Saturday, 26 May 2012

The hardest gift to give

I see Virgil today. We spend several hours working together on a project to help out a friend. It is a prior commitment neither of us feel comfortable about breaking so we turn up and get on with the job. We meet on the train there. I sob behind my sunglasses and tell him about the weeks' emotions and revelations. I know it's hard for him to see me like this but I just have to. All this stuff feels so important and urgent: I need to share it with him in all its exoriating excruciatingness, both positive and oh so painful. I'm not going to say 'bad' because change is good. That's the way I have to see this. How is it possible to feel so hopeful and determined and so bad at the same time?

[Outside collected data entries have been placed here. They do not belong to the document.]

starch biosynthesis

Organism: Linum usitatissimum
Source: FlaxCyc enzyme list, placed on PMN pathways by enzyme name (computationally predicted pathway/genome database)

Identifier: PWY-622
Pathway class: Glycogen and Starch Biosynthesis
Part of: superpathway of sucrose and starch metabolism I (non-photosynthetic tissue)
Linked pathways: 3-phospho-D-glycerate -> Calvin-Benson-Bassham cycle; β-D-fructofuranose 6-phosphate -> Calvin-Benson-Bassham cycle; starch -> starch degradation II
Expected taxonomic range: Rhodophyta; Cyanobacteriota; Viridiplantae
Evidence in the reference record: experimental
References: PMID 10929100, 18400487, 23393426, 18815382, 11208806, 21185717, 12239416

Summary (from the reference record of this pathway):
General Background Glycogen and starch, megadalton-sized glucose polymers, are the major reservoir of readily available energy and carbon compounds in most living organisms, ranging from archaea, eubacteria and yeasts, up to higher eukaryotes including plants and animals. Only parasites seem to lack enzymes for the metabolism of these compounds [PMID 12175798]. The linkages between the glucose units in glycogen are comprised of approximately 90% α-1,4 linkages, with the remainder being α-1,6 branch glucosyl linkages. The average chain length is about 12 to 14 glucose units. T he structure of starch in higher plants differs from that of glycogen in animals and bacteria in that amylopectin, a major component of starch, has a highly organized structure designated as tandem-cluster structure, in which the structural unit clusters are tandem-linked to form amylopectin molecules. The tandem-cluster structure of amylopectin is considered to be synthesized by concerted reactions catalyzed by three classes of enzymes, i.e. starch synthase, starch branching enzyme and starch debranching enzyme, each of which is composed of multiple isozymes having different contribution to the cluster structure. In contrast, it is generally accepted that glycogen can be synthesized by a single form of glycogen synthase and glycogen branching enzyme in animals and bacteria. Glycogen and starch synthases are classified in two large and distinct famillies: the mammalian and yeast enzymes utilize UDP-α-D-glucose as the glucosyl group donor (see glycogen biosynthesis), while bacterial and plant enzymes prefer ADP-α-D-glucose (see glycogen biosynthesis I (from ADP-D-Glucose) and starch biosynthesis). It has been reported that cyanobacteria synthesize glycogen while red algae produce floridean-starch with structure that is intermediate between starch and glycogen, and that green algae accumulate amylopectin-like polysaccharides. However, some cyanobacteria have distinct α-polyglucans (which were designated as semi-amylopectin), making them a transition point between glycogen and starch biosynthesis [PMID 15695453]. About This Pathway Starch is an α-glucan. Its counter part in animals is glycogen. There are two types of starch: amylose and amylopectin. Amylose contains up to several thousand α-glucosyl units linked almost exclusively in α(1->4) linkage with very few branches of α(1->6) linkage. Amylose accounts for 30% of starch. Amylopectin, on the other hand is a much more branched molecule and contains up to several million glucosyl residues. Amylopectin accounts for 70% of starch. Starch is synthesized in plastids, including chloroplasts in photosynthetic tissues and amyloplasts in non-photosynthetic tissues such as seeds, roots, and tubers. Starch synthesized in chloroplasts of photosynthetic tissues is degraded to hexoses during the dark period. The derived hexoses are exported to the cytosol and used in sucrose synthesis. But the majority of hexoses derived from starch degradation are converted to triose phosphate which is then transported to the cytosol for sucrose synthesis. Sucrose can be readily transported to non-photosynthetic tissues to support plant growth or for starch synthesis in amyloplasts. The starch biosynthesis pathway depicted here includes both chloroplast and amyloplast pathways. The starting point for chloroplast pathway is fructose-6-phosphate, a product of photosynthetic carbon fixation. The starting point for amyloplast pathway is glucose-1-phosphate, a product of sucrose degradation. Studies from potato, pea, and maize indicate that glucose-6-phosphate, in addition to glucose-1-phosphate, can be imported into the amyloplast and can serve as the starting point for starch biosynthesis [PMID 10929100].

Reaction steps:
1. β-D-fructofuranose 6-phosphate <=> α-D-glucose 6-phosphate (EC 5.3.1.9; PGLUCISOM-RXN)
   enzyme: glucose-6-phosphate isomerase, encoded by LUS10007154.G, LUS10015959.G, LUS10010808.G, LUS10000767.G
2. D-glucopyranose 6-phosphate <=> α-D-glucopyranose 1-phosphate (EC 5.4.2.2; PHOSPHOGLUCMUT-RXN)
   enzyme: phosphoglucomutase, encoded by LUS10040402.G, LUS10027400.G, LUS10003712.G, LUS10021777.G, LUS10023518.G, LUS10031669.G, LUS10001596.G, LUS10034595.G, LUS10015835.G
3. H+ + α-D-glucopyranose 1-phosphate + ATP => ADP-α-D-glucose + diphosphate (EC 2.7.7.27; GLUC1PADENYLTRANS-RXN)
   enzyme: glucose-1-phosphate adenylyltransferase, encoded by LUS10040437.G, LUS10042456.G, LUS10016069.G, LUS10034053.G, LUS10026213.G, LUS10010515.G, LUS10010088.G, LUS10007209.G, LUS10025187.G, LUS10023553.G
4. ADP-α-D-glucose + a (1→4)-α-D-glucan => ADP + a (1→4)-α-D-glucan (EC 2.4.1.21; GLYCOGENSYN-RXN)
   enzyme: glycogen synthase, encoded by LUS10020044.G, LUS10038491.G, LUS10028133.G, LUS10018116.G, LUS10033014.G, LUS10015371.G, LUS10023319.G, LUS10006780.G, LUS10042837.G, LUS10022398.G
5. a (1→4)-α-D-glucan => a (1,6)-α-D-glucosyl-(1,4)-α-glucan (EC 2.4.1.18; RXN-14371)
   enzyme: 1,4-alpha-glucan branching enzyme, encoded by LUS10016012.G, LUS10027725.G, LUS10014382.G, LUS10023878.G, LUS10003674.G, LUS10003675.G, LUS10012264.G, LUS10000912.G
6. n (1,6)-α-D-glucosyl-(1,4)-α-glucan + n H2O => n maltooligosaccharide + n (1,6)-α-D-glucosyl-(1,4)-α-glucan (EC 3.2.1.68; RXN-14380)
   enzyme: Isoamylase, encoded by LUS10036474.G, LUS10000661.G, LUS10017149.G, LUS10017150.G, LUS10027999.G, LUS10021586.G
7. n (1,6)-α-D-glucosyl-(1,4)-α-glucan => n amylopectin (RXN-14374; location: chloroplast stroma)
   no enzyme is linked to this step in the database
8. ADP-α-D-glucose + n (1→4)-α-D-glucan => ADP + n α-amylose (EC 2.4.1.242; RXN-14378)
   no enzyme is linked to this step in the database
   follows step 4
9. n α-amylose => n amylopectin (EC 2.4.1.18; RXN-14372)
   no enzyme is linked to this step in the database
10. n amylopectin + α-amylose => n starch (RXN-14373)
   no enzyme is linked to this step in the database
   follows step 8, 7

Genes (47): LUS10007154.G, LUS10015959.G, LUS10010808.G, LUS10000767.G, LUS10040402.G, LUS10027400.G, LUS10003712.G, LUS10021777.G, LUS10023518.G, LUS10031669.G, LUS10001596.G, LUS10034595.G, LUS10015835.G, LUS10040437.G, LUS10042456.G, LUS10016069.G, LUS10034053.G, LUS10026213.G, LUS10010515.G, LUS10010088.G, LUS10007209.G, LUS10025187.G, LUS10023553.G, LUS10020044.G, LUS10038491.G, LUS10028133.G, LUS10018116.G, LUS10033014.G, LUS10015371.G, LUS10023319.G, LUS10006780.G, LUS10042837.G, LUS10022398.G, LUS10016012.G, LUS10027725.G, LUS10014382.G, LUS10023878.G, LUS10003674.G, LUS10003675.G, LUS10012264.G, LUS10000912.G, LUS10036474.G, LUS10000661.G, LUS10017149.G, LUS10017150.G, LUS10027999.G, LUS10021586.G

'Honey, you should try to stop crying,' he remonstrates finally. 'I'm a fountain this week, Virgil,' I sniff. 'You're like one of those things that go off,' he says. 'A geyser,' I reply.

While I think of little else, Virgil has too much work to think properly about what's going on. It's terrible timing but there it is. He needs space. He really needs it. He's distracted and worried about how much work he has to get done over the next week. It's difficult for him seeing me sad: it's actually the last thing he needs. He's sympathetic but it feels like more of the same rather than moving on, he says. Really he's worn out with me needing support. I think, but don't say: 'Well, you broke up with me, not me with you, and you're not currently homeless and almost out of a job.'

Instead I say: 'Look, I totally had to tell you about my discoveries. They're so important! I can't regret finding out this stuff although I'm terribly sad it took a crisis for it to happen. But I'm going to stop now. Right now the only thing that matters is that we love and support each other through this. The last thing I want is arguments. No more arguments. Just being very gentle with each other and working this out together like it's a good thing, a positive step.'

When we say goodbye I say: 'Good luck with your work, Virgil. I love you.' He smiles tiredly and hugs me.

Afterward I miss him so badly. I yearn to cuddle him quietly for hours, stroke his hair and gaze into his eyes, but I'd only start crying and then it wouldn't be support anymore but more of the same. Virgil agreed that I could come back to the flat during the week if I want to, stay for a few days if it feels right while I find out about new housing options, but I probably shouldn't. He wasn't enthusiastic, saying only: 'Well, until the next rent day it's your right to be there,' by which it was clear that he'd prefer me not to.

The best thing I can give Virgil now, the biggest, bravest and hardest gift, is to let go of him and leave him alone this week. My fear is that when he has had time to think he'll decide that he doesn't want to try again with me. I've never fought for a relationship before but I intend to fight for this one.